| Instructions for the task |
Using the entries that follow, state how many lines contain the word "from". The response is that number and nothing more.

━━ Data excerpts

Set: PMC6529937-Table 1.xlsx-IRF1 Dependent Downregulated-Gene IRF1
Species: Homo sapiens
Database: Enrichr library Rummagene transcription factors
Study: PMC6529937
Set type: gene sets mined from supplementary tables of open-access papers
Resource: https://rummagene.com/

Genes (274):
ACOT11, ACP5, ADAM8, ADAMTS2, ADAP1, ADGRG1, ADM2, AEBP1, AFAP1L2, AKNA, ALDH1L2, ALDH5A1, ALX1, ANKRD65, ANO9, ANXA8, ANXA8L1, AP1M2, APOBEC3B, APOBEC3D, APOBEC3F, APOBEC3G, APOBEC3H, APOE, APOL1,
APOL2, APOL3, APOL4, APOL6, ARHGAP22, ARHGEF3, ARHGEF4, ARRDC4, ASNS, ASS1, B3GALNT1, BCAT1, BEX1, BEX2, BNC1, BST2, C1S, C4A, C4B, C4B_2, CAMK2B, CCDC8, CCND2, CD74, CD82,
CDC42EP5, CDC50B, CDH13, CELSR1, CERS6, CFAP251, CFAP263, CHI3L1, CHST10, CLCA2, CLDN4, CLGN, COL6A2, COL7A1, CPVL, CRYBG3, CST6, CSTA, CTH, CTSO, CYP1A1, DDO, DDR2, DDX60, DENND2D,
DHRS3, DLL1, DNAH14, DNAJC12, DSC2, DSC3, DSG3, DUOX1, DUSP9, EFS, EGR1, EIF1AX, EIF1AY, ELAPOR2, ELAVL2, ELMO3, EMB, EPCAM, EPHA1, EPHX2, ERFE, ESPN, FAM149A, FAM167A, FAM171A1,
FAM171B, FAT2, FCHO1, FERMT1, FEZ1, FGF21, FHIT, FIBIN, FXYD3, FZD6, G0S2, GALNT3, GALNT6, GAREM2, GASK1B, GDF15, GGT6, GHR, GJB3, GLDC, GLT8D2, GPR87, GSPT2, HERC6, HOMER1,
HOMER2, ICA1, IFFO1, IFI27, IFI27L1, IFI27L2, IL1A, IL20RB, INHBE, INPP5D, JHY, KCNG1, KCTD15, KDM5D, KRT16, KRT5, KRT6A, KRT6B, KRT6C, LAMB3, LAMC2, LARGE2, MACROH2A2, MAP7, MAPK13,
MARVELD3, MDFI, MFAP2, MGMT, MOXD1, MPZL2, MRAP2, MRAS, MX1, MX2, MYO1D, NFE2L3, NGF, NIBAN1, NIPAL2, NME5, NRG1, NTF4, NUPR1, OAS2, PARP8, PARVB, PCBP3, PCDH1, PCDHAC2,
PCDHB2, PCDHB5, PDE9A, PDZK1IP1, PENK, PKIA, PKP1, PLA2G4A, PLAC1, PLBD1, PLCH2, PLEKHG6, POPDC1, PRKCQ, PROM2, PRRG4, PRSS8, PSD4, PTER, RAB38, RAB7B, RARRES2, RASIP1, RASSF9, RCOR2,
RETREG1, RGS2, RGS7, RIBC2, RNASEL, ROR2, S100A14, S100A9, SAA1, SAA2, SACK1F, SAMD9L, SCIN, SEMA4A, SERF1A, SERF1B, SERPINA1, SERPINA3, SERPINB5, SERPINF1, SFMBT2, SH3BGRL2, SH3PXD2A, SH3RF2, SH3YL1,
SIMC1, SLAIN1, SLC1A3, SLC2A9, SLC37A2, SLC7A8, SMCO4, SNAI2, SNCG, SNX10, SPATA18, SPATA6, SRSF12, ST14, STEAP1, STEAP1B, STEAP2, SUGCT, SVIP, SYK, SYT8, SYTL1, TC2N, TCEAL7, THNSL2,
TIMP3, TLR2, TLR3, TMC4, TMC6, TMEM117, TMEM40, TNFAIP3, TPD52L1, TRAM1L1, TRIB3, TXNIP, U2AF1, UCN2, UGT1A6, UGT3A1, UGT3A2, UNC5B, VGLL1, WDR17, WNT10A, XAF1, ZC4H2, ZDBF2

━━━━
━━ Data excerpts

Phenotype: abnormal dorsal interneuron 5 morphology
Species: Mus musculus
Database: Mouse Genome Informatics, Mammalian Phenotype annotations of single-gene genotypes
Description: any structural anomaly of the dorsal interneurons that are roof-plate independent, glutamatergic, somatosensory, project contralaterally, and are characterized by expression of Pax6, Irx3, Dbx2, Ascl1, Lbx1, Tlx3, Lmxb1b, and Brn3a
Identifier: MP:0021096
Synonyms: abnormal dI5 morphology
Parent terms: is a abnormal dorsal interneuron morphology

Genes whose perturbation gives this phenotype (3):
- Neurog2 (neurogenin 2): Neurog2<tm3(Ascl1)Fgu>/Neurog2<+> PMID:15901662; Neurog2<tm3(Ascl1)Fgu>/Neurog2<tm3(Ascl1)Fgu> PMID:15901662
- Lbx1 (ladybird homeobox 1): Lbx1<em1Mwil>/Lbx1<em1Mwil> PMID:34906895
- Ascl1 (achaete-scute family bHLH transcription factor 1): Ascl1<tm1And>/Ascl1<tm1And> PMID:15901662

━━━━
━━ Data excerpts

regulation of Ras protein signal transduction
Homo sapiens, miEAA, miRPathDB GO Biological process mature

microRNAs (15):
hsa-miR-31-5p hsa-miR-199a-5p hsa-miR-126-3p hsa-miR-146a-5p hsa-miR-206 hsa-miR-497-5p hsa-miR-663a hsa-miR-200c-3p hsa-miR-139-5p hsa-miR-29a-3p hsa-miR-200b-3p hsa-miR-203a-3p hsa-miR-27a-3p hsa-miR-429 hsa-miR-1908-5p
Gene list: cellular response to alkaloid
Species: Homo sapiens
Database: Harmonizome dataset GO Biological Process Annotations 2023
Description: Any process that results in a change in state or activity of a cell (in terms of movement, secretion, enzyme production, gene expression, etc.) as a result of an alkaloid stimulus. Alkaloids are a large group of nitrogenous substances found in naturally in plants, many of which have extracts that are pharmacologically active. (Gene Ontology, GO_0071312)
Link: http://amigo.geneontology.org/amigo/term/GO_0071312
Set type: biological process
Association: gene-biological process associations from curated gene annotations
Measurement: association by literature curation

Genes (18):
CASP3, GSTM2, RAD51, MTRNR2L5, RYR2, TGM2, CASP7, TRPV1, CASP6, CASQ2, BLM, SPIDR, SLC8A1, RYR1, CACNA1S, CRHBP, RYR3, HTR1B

━━━━

| Your response |
2